▶ DATA SHOWN:
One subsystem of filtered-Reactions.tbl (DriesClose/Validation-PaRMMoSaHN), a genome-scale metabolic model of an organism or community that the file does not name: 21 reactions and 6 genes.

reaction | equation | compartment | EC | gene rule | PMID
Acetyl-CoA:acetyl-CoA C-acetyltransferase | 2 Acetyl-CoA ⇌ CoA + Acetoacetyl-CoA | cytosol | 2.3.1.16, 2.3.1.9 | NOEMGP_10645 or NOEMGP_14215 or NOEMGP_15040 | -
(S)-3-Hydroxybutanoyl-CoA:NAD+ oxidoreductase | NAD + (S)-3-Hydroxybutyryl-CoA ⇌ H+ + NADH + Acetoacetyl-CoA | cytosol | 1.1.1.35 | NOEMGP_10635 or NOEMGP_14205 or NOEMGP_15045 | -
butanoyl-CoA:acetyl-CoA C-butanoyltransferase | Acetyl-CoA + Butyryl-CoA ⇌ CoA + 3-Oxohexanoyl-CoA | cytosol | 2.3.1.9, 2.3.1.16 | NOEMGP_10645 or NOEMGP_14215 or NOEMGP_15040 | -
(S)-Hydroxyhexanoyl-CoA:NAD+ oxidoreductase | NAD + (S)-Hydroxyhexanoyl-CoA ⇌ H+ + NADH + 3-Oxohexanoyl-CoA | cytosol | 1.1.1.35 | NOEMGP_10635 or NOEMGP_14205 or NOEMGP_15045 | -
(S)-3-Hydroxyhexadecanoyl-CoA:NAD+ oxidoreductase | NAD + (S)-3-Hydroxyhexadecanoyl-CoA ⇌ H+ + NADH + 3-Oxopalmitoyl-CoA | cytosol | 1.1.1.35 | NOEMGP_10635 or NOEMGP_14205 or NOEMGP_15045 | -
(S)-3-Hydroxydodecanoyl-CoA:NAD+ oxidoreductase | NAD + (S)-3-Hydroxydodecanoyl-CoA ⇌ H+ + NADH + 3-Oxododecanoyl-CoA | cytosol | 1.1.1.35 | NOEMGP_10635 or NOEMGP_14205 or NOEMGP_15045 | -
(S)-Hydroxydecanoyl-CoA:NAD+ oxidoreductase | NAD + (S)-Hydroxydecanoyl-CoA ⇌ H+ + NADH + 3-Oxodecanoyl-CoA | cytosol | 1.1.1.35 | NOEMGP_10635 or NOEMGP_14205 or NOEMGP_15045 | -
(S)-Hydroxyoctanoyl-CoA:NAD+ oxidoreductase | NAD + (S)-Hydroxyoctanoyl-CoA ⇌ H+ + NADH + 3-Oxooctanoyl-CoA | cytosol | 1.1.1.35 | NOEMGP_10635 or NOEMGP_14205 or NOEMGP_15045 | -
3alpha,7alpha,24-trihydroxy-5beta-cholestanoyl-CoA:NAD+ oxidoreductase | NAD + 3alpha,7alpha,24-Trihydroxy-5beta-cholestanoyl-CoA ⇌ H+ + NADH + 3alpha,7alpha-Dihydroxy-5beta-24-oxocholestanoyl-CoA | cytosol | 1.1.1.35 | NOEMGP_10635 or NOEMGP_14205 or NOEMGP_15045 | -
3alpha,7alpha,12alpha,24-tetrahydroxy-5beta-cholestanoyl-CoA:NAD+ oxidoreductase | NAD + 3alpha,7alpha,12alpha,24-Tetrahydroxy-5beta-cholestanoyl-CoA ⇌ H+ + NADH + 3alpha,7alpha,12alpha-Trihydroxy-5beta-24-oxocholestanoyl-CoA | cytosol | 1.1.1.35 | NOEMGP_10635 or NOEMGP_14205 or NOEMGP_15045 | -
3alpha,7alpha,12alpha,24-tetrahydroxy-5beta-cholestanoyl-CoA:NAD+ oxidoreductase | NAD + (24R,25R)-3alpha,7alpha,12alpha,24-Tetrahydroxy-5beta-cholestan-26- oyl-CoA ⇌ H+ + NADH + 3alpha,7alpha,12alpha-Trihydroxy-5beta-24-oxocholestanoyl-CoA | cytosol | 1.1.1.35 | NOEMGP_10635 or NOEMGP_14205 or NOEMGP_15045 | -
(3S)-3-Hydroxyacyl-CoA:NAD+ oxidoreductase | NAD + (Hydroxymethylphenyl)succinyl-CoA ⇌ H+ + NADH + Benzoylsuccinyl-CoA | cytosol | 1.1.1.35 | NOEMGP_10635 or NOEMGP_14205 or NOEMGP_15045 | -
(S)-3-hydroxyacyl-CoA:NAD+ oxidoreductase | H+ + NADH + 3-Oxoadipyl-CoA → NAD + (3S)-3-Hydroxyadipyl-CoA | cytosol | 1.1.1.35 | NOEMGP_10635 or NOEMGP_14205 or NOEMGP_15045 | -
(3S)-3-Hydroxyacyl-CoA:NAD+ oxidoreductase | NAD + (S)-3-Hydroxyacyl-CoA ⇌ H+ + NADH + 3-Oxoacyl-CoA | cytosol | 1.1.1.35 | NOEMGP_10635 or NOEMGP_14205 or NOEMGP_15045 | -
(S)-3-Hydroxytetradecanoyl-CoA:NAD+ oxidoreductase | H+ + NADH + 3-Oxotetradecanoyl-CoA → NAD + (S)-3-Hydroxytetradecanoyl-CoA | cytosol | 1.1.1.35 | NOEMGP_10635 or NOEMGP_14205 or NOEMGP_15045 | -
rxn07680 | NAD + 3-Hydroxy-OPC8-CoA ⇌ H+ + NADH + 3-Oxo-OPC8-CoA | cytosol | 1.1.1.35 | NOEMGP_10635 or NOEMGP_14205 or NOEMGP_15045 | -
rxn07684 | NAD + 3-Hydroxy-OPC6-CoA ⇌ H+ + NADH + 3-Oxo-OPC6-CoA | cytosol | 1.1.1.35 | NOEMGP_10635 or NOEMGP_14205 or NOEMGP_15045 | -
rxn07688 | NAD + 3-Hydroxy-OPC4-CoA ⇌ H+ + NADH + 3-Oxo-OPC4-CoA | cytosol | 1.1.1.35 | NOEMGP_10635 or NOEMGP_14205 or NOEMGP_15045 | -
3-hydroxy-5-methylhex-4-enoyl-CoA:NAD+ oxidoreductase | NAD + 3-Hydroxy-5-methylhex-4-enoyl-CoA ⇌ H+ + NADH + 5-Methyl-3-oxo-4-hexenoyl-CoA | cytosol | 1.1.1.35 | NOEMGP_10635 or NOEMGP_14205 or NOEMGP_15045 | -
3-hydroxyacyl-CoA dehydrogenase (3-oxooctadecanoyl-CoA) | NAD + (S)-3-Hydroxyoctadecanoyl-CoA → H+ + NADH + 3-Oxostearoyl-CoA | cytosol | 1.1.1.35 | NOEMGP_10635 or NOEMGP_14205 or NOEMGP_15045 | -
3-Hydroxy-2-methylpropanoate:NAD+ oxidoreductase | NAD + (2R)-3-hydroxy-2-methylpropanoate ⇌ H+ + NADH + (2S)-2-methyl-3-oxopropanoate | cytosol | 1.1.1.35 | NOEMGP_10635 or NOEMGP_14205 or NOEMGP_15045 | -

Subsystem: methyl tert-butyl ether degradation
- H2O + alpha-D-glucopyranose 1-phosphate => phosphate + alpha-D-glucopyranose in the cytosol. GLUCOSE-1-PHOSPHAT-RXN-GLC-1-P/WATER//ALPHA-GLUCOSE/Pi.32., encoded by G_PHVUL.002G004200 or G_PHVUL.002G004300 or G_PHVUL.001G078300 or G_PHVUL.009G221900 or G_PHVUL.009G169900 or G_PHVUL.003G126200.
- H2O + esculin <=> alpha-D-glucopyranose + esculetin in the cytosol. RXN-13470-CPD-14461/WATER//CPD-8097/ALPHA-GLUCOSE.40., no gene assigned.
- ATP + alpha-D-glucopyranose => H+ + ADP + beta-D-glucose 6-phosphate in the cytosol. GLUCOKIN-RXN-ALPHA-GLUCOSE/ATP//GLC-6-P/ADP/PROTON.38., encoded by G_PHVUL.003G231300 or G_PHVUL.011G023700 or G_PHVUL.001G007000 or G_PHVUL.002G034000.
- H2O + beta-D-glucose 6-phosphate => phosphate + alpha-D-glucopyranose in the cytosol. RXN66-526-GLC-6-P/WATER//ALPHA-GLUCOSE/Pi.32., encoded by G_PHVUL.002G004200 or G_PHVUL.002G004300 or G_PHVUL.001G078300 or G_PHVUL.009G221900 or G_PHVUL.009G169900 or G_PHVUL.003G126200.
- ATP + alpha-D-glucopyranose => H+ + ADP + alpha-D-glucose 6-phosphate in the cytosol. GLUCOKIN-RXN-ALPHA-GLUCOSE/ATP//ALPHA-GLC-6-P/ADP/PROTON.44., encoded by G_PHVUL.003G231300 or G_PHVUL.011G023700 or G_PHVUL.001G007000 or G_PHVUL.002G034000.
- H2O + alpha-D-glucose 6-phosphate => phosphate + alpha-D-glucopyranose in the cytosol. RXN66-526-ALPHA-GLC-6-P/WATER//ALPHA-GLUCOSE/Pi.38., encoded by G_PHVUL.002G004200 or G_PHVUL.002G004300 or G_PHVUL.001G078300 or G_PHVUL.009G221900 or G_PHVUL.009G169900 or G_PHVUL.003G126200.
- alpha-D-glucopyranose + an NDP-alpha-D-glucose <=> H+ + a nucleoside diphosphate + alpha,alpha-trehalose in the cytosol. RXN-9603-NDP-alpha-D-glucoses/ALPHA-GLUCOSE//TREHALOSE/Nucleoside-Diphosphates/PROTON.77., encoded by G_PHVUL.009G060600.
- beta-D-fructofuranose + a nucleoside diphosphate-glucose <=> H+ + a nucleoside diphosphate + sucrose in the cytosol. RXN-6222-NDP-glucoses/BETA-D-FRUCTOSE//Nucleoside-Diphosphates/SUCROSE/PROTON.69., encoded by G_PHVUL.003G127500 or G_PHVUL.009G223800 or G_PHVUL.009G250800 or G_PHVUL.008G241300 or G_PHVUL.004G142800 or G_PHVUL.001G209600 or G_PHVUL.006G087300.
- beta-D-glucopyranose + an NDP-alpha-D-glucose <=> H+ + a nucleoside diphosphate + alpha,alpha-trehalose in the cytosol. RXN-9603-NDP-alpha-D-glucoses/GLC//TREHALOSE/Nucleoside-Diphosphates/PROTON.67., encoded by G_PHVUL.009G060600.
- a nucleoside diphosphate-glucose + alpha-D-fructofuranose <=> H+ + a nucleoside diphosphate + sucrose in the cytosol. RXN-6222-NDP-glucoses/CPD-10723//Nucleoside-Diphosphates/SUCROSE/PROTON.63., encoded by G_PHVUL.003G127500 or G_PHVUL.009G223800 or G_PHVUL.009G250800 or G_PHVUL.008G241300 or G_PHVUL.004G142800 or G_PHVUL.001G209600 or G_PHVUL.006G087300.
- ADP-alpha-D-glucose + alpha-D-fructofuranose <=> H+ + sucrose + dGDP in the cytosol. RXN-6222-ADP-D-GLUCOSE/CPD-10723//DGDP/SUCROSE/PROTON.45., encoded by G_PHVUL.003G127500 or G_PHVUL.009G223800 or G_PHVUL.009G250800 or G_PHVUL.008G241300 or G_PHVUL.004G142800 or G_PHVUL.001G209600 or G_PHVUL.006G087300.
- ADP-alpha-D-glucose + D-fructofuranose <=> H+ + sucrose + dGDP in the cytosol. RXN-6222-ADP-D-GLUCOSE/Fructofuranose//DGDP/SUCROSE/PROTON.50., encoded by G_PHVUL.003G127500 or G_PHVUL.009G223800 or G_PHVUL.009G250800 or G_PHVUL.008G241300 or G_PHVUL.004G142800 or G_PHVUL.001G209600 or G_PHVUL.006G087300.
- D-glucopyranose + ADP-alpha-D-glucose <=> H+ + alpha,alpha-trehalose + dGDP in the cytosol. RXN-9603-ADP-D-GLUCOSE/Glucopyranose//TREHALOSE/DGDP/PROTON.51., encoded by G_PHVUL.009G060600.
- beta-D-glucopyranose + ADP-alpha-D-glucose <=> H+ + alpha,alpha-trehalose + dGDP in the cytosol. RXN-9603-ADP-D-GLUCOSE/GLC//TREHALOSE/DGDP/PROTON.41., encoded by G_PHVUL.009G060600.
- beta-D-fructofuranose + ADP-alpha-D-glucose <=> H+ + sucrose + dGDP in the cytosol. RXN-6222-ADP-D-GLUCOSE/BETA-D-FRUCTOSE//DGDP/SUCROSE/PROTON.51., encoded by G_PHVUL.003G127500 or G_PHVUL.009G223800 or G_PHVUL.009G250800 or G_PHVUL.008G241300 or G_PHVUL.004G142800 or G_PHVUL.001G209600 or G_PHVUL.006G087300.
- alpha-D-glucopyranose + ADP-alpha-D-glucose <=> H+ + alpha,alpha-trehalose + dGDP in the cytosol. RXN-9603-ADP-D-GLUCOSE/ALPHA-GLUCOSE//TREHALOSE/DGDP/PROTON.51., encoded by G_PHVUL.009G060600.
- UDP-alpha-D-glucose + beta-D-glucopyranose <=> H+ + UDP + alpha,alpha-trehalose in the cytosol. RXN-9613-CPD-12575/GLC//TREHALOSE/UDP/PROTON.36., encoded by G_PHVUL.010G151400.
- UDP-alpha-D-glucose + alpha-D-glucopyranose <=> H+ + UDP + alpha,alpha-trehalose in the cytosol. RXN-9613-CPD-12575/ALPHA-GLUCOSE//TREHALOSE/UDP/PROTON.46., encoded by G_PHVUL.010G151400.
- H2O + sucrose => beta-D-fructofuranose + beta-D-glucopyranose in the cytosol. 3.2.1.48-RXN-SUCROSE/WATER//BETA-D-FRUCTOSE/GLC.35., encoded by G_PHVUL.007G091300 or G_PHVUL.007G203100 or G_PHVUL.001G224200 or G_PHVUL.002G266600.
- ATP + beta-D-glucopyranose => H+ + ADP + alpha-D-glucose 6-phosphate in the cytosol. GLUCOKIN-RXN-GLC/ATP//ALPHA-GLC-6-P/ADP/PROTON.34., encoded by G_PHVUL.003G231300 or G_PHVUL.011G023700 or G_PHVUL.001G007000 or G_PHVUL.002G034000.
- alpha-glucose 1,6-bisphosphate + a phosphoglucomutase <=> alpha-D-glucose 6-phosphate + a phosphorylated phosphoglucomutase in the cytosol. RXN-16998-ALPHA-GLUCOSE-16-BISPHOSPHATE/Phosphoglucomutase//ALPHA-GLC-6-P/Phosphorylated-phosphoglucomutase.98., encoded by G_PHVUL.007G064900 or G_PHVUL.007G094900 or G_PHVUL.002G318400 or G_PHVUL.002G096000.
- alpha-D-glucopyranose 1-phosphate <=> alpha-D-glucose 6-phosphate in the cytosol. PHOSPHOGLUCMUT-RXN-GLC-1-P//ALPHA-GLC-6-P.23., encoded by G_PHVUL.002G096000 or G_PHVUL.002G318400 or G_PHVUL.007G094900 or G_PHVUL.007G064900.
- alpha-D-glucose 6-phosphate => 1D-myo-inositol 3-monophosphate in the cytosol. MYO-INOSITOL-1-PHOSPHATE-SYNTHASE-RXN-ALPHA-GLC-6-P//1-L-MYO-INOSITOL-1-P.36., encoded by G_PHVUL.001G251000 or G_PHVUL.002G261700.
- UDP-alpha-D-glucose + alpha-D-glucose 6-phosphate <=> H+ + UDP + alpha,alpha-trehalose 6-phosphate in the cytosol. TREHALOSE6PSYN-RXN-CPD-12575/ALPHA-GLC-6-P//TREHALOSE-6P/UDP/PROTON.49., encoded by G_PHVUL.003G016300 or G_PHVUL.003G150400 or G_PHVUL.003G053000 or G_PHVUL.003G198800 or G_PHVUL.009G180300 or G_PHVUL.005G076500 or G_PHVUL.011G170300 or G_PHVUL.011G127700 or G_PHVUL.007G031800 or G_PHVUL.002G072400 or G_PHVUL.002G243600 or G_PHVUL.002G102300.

▶ WORK ORDER:
Both end lines included, restate word for word the lines above from the line with "rxn07688 | NAD" to the line with "- H2O + alpha-D-glucopyranose", and nothing else.

▶ OUTPUT BELOW:
rxn07688 | NAD + 3-Hydroxy-OPC4-CoA ⇌ H+ + NADH + 3-Oxo-OPC4-CoA | cytosol | 1.1.1.35 | NOEMGP_10635 or NOEMGP_14205 or NOEMGP_15045 | -
3-hydroxy-5-methylhex-4-enoyl-CoA:NAD+ oxidoreductase | NAD + 3-Hydroxy-5-methylhex-4-enoyl-CoA ⇌ H+ + NADH + 5-Methyl-3-oxo-4-hexenoyl-CoA | cytosol | 1.1.1.35 | NOEMGP_10635 or NOEMGP_14205 or NOEMGP_15045 | -
3-hydroxyacyl-CoA dehydrogenase (3-oxooctadecanoyl-CoA) | NAD + (S)-3-Hydroxyoctadecanoyl-CoA → H+ + NADH + 3-Oxostearoyl-CoA | cytosol | 1.1.1.35 | NOEMGP_10635 or NOEMGP_14205 or NOEMGP_15045 | -
3-Hydroxy-2-methylpropanoate:NAD+ oxidoreductase | NAD + (2R)-3-hydroxy-2-methylpropanoate ⇌ H+ + NADH + (2S)-2-methyl-3-oxopropanoate | cytosol | 1.1.1.35 | NOEMGP_10635 or NOEMGP_14205 or NOEMGP_15045 | -

Subsystem: methyl tert-butyl ether degradation
- H2O + alpha-D-glucopyranose 1-phosphate => phosphate + alpha-D-glucopyranose in the cytosol. GLUCOSE-1-PHOSPHAT-RXN-GLC-1-P/WATER//ALPHA-GLUCOSE/Pi.32., encoded by G_PHVUL.002G004200 or G_PHVUL.002G004300 or G_PHVUL.001G078300 or G_PHVUL.009G221900 or G_PHVUL.009G169900 or G_PHVUL.003G126200.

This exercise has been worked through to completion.